▶ EXERCISE
Each line from the one containing "Phosphate; Pyrophosphate; Water" through the end of the records below must be repeated exactly, and no other line.

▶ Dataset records
[Start of Attachment]

Cardiolipin Biosynthesis CL(14:1(11Z)/16:0/18:0/22:1(11Z)) (SMP0009164, PW010022)

Organism: Saccharomyces cerevisiae
Category: Metabolite Pathway / Metabolic

Summary:
The biosynthesis of cardiolipin (CL) begins in the endoplasmic reticulum. Glycerone phosphate interacts with an NADPH resulting in the release of NADP and glycerol 3-phosphate. Glycerol 3-phosphate reacts with glycerol-3-phosphate O-acyltransferase resulting in the release of 1-acyl-sn-glycerol 3-phosphate (lysophosphatidic acid or LysoPA). The resulting compound reacts with an acyl-CoA via lysophosphatidate acyltransferase, resulting in the release of a phosphatidic acid (PA or 1,2-diacyl-sn-glycerol 3-phosphate). Phosphatidic acid is transported to the mitochondrial outer membrane. Once in, it gets transported into the mitochondrial inner membrane. The phosphatidic acid reacts with cytidine triphosphate through a phosphatidate cytidyltransferase resulting in the release of a CDP-diacylglycerol (CDP-DG). The resulting compound reacts with a glycerol 3-phosphate through a CDP-diacylglycerol-glycerol-3-phosphate 3-phosphatidyltransferase resulting in the release of cytidine monophosphate and phosphatidylglycerophosphate (PGP). PGP reacts with phosphatidylglycerophosphatase GEP4 resulting in the release of phosphatidylglycerol (PG). PG reacts with a CDP-DG through a cardiolipin synthase resulting in the release of CL and cytidine monophosphate. Cardiolipin remodelling begins with the removal of an acyl chain to form 1-monolysocardiolipin (1-MLCL) via the lipase Cld1p. This is followed by the enzyme Taz1p transferring an acyl chain from a phospholipid (e.g. phosphatidylcholine) to reform cardiolipin.

Reactions:
1. Hydrogen Ion + Glycerone phosphate + NADPH => NADP + Glycerol 3-phosphate
2. (2E)-Hexadecenoyl-CoA + Glycerol 3-phosphate => Coenzyme A + 1-palmitoylglycerol 3-phosphate; catalyst: Glycerol-3-phosphate O-acyltransferase (GPT2, SCT1)
3. Palmityl-CoA + 1-palmitoylglycerol 3-phosphate => Coenzyme A + PA(14:1(11Z)/16:0); catalyst: oleoyl-CoA: lysophosphatidate acyltransferase (LOA1, ALE1, TGL4, SLC1, TGL5)
4. Transport: PA(14:1(11Z)/16:0) [Mitochondrial Outer Membrane] => PA(14:1(11Z)/16:0) [Inner Membrane]; transporter: Ups1/Mdm35p heterodimer (UPS1, MDM35)
5. Transport: PA(14:1(11Z)/16:0) [Endoplasmic Reticulum] => PA(14:1(11Z)/16:0) [Mitochondrial Outer Membrane]; transporter: ERMES COMPLEX (MMM1, MDM12, MDM10, MDM34)
6. PA(14:1(11Z)/16:0) + Cytidine triphosphate + Hydrogen Ion => CDP-DG(14:1(11Z)/16:0) + Pyrophosphate; catalyst: Phosphatidate cytidylyltransferase (CDS1, TAM41); EC 2.7.7.41
7. CDP-DG(14:1(11Z)/16:0) + Glycerol 3-phosphate => Cytidine monophosphate + PGP(14:1(11Z)/16:0) + Hydrogen Ion; catalyst: CDP-diacylglycerol--glycerol-3-phosphate 3-phosphatidyltransferase (PGS1); EC 2.7.8.5
8. Water + PGP(14:1(11Z)/16:0) => PG(14:1(11Z)/16:0) + Phosphate; catalyst: Phosphatidylglycerophosphatase GEP4, mitochondrial (GEP4); EC 3.1.3.27
9. PG(14:1(11Z)/16:0) + CDP-DG(16:0/16:0) => Cytidine monophosphate + Hydrogen Ion + CL(14:1(11Z)/16:0/18:0/22:1(11Z)); catalyst: Cardiolipin synthase (CMP-forming) (CRD1); EC 2.7.8.41
10. CL(14:1(11Z)/16:0/18:0/22:1(11Z)) => CL(14:1(11Z)/16:0/18:0/22:1(11Z)) (the change is not specified)
11. CL(14:1(11Z)/16:0/18:0/22:1(11Z)) => 1-MLCL(0:0/16:0/16:0/16:0); catalyst: lipase Cldp1 (CENPK1137D_3078)
12. 1-MLCL(0:0/16:0/16:0/16:0) => 2-MLCL(16:0/16:0/16:0/0:0)
13. 2-MLCL(16:0/16:0/16:0/0:0) => 2-MLCL(16:0/16:0/16:0/0:0) (the change is not specified)
14. 2-MLCL(16:0/16:0/16:0/0:0) => CL(14:1(11Z)/16:0/18:0/22:1(11Z)); catalyst: transacylase Taz1p (CENPK1137D_1833)

Proteins:
Glycerol-3-phosphate O-acyltransferase 2 (GPT2, P36148); Glycerol-3-phosphate O-acyltransferase 1 (SCT1, P32784); acyl-CoA:lyso-phospholipid acyltransferase (ALE1, Q08548); Probable 1-acyl-sn-glycerol-3-phosphate acyltransferase (SLC1, P33333); Lipase 4 (TGL4, P36165); Lysophosphatidic acid:oleoyl-CoA acyltransferase 1 (LOA1, Q06508); Lipase 5 (TGL5, Q12043); CDP-diacylglycerol--glycerol-3-phosphate 3-phosphatidyltransferase (PGS1, P25578); Phosphatidate cytidylyltransferase, mitochondrial (TAM41, P53230); Phosphatidylglycerophosphatase GEP4, mitochondrial (GEP4, P38812); Protein UPS1, mitochondrial (UPS1, Q05776); Mitochondrial distribution and morphology protein 34 (MDM34, P53083); Phosphatidate cytidylyltransferase (CDS1, P38221); Mitochondrial distribution and morphology protein 35 (MDM35, O60200); Maintenance of mitochondrial morphology protein 1 (MMM1, P41800); Mitochondrial distribution and morphology protein 10 (MDM10, P18409); Mitochondrial distribution and morphology protein 12 (MDM12, Q92328); Cardiolipin synthase (CMP-forming) (CRD1, Q07560); lipase Cldp1 (CENPK1137D_3078, N1P9W4); transacylase Taz1p (CENPK1137D_1833, N1NWI7)

Metabolites:
(2E)-Hexadecenoyl-CoA; 1-MLCL(0:0/16:0/16:0/16:0); 1-palmitoylglycerol 3-phosphate; 2-MLCL(16:0/16:0/16:0/0:0); CDP-DG(14:1(11Z)/16:0); CDP-DG(16:0/16:0); CL(14:1(11Z)/16:0/18:0/22:1(11Z)); Coenzyme A; Cytidine monophosphate; Cytidine triphosphate; Glycerol 3-phosphate; Glycerone phosphate; Hydrogen Ion; NADP; NADPH; PA(14:1(11Z)/16:0); PG(14:1(11Z)/16:0); PGP(14:1(11Z)/16:0); Palmityl-CoA; Phosphate; Pyrophosphate; Water

References:
PMID 8196651, PMID 7961476, PMID 15210723, PMID 7476212, PMID 8789261, PMID 9169874, PMID 11544256, PMID 8196765, PMID 24374639, PMID 7608137, PMID 1332308, PMID 8972579, PMID 8203164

[End of Attachment]

▶ TASK SOLUTION
(2E)-Hexadecenoyl-CoA; 1-MLCL(0:0/16:0/16:0/16:0); 1-palmitoylglycerol 3-phosphate; 2-MLCL(16:0/16:0/16:0/0:0); CDP-DG(14:1(11Z)/16:0); CDP-DG(16:0/16:0); CL(14:1(11Z)/16:0/18:0/22:1(11Z)); Coenzyme A; Cytidine monophosphate; Cytidine triphosphate; Glycerol 3-phosphate; Glycerone phosphate; Hydrogen Ion; NADP; NADPH; PA(14:1(11Z)/16:0); PG(14:1(11Z)/16:0); PGP(14:1(11Z)/16:0); Palmityl-CoA; Phosphate; Pyrophosphate; Water

References:
PMID 8196651, PMID 7961476, PMID 15210723, PMID 7476212, PMID 8789261, PMID 9169874, PMID 11544256, PMID 8196765, PMID 24374639, PMID 7608137, PMID 1332308, PMID 8972579, PMID 8203164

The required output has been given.